You can only look out for yourselves, anons. There's always other women out there. Never take shit you know you don't deserve.
If OP is to be trusted the girl and guy did not do anything, otherwise she wouldn't have said a word. She just told him she was having doubts. Happens all n the time in early relationships.
>"spend some time with him, and let me know what you want after you do. Because it is either me or him. I won't compete for attraction."
That's a good outlook to have. It may be hard, but you got to be real with yourself - if after 2 months of knowing you, she still needs to be convinced, then the relationship isn't going to go very far, one way or another.
OP here. I am hoping that her past with this guy makes it understandable. I don't think she was manipulating because we have been on about 10 dates and she had to drive 45 mins. To get to me. Plus she insisted on paying a couple of times. What was there to gain? Those dates aren't even counting the days when we just chill. It just doesn't add up.
> I am hoping that her past with this guy makes it understandable
Deluded. It's OK OP, I'm convinced that all men have to learn this lesson the hard way. When she crushes you, remember that you chose to let her do it.
But why all the time? She gained nothing so what is up? If she was trying to use me for money or anything else she would realize I was no good for that after the first few times. In any event, I am ready and expecting her to crush me, just hoping it does not happen. If that does happen I have lined up a potential rebound, so mat least my dick will be wet.
><But why all the time?

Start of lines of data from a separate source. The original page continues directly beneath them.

# UCCCCAG

Organism: Homo sapiens
Source: miEAA, miRBase Seed family mature

microRNAs (1):
- hsa-miR-2355-5p
GO term: negative regulation of chronic inflammatory response to antigenic stimulus
Species: Rattus norvegicus
Database: Gene Ontology annotations
Description: Any process that stops, prevents, or reduces the frequency, rate, or extent of a chronic inflammatory response to an antigenic stimulus.
Identifier: GO:0002875
Synonyms: down regulation of chronic inflammatory response to antigenic stimulus; down-regulation of chronic inflammatory response to antigenic stimulus; downregulation of chronic inflammatory response to antigenic stimulus
Parent terms: is a negative regulation of chronic inflammatory response; is a negative regulation of inflammatory response to antigenic stimulus; is a regulation of chronic inflammatory response to antigenic stimulus
Regulates: negatively regulates chronic inflammatory response to antigenic stimulus
Aspect: biological process
Evidence codes: ISO sequence orthology

Genes annotated directly (1):
- Il10 (interleukin 10): acts upstream of or within, ISO
inositol-1,3,4,5,6-pentakisphosphate 2-kinase activity
Xenopus tropicalis, Gene Ontology annotations

Catalysis of the reaction: 1D-myo-inositol 1,3,4,5,6-pentakisphosphate + ATP = 1D-myo-inositol hexakisphosphate + ADP + H+.

Identifier: GO:0035299
Synonyms: inositol pentakisphosphate 2-kinase activity
Parent terms: is a inositol pentakisphosphate kinase activity
Aspect: molecular function
Evidence codes: IBA biological aspect of ancestor; IEA electronic annotation

Genes annotated directly (1):
- ippk (inositol-pentakisphosphate 2-kinase): enables, IEA; IBA
TG(16:1(9Z)/22:1(13Z)/20:3n6)
Homo sapiens, Harmonizome dataset HMDB Metabolites of Enzymes

Link: http://www.hmdb.ca/metabolites/HMDB48709
Set type: metabolite
Association: protein-metabolite associations by manual literature curation
Measurement: association by literature curation

Genes (34):
- APOA1 (apolipoprotein A1)
- APOA4 (apolipoprotein A4)
- APOA5 (apolipoprotein A5)
- APOB (apolipoprotein B)
- APOC3 (apolipoprotein C3)
- APOE (apolipoprotein E)
- CD36 (CD36 molecule (CD36 blood group))
- CEL (carboxyl ester lipase)
- CES1 (carboxylesterase 1)
- CETP (cholesteryl ester transfer protein)
- CPT1A (carnitine palmitoyltransferase 1A)
- CPT1B (carnitine palmitoyltransferase 1B)
- CPT2 (carnitine palmitoyltransferase 2)
- DGAT1 (diacylglycerol O-acyltransferase 1)
- DGAT2 (diacylglycerol O-acyltransferase 2)
- LIPA (lipase A, lysosomal acid type)
- LIPC (lipase C, hepatic type)
- LIPE (lipase E, hormone sensitive type)
- LIPF (lipase F, gastric type)
- LIPG (lipase G, endothelial type)
- LPL (lipoprotein lipase)
- MGLL (monoglyceride lipase)
- MOGAT1 (monoacylglycerol O-acyltransferase 1)
- MOGAT2 (monoacylglycerol O-acyltransferase 2)
- MOGAT3 (monoacylglycerol O-acyltransferase 3)
- MTTP (microsomal triglyceride transfer protein)
- P4HB (prolyl 4-hydroxylase subunit beta)
- PLB1 (phospholipase B1)
- PNLIP (pancreatic lipase)
- PNLIPRP1 (pancreatic lipase related protein 1)
- PNLIPRP2 (pancreatic lipase related protein 2 (gene/pseudogene))
- PNPLA3 (patatin like domain 3, 1-acylglycerol-3-phosphate O-acyltransferase)
- PNPLA4 (patatin like domain 4, phospholipase and triacylglycerol lipase)
- SLC27A1 (solute carrier family 27 member 1)
Gene set: axial mesoderm morphogenesis (GO:0048319)
Species: Danio rerio
Database: FishEnrichr library GO Biological Process GeneRIF
Set type: genes linked to the term through PubMed papers that mention both

Genes (9):
bmp2b, cdx4, cyp26a1, fgf3, msgn1, myf5, ptk7b, tbx16, zmiz2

She gained nothing so what is up?
I don't understand your confusion OP. She's been pretty clear with you that she's attracted to both of you. The issue here isn't that this is a scooby doo mystery that needs solving. There's no fucking mystery. She wants his dick. She think you're a good match.... if she decides she doesn't want his dick anymore.
You're choosing to sit around and wait for her to decide between dicks. You shouldn't be doing that. Where's the mystery?
She was attracted to you for looks and maybe personality and now she is weighing you against this guy. Best course of action is to let it resolve itself while asserting your standpoint. She obviously liked you at least a bit, so even if you don't get her you might have redeeming qualities that will help you get other women.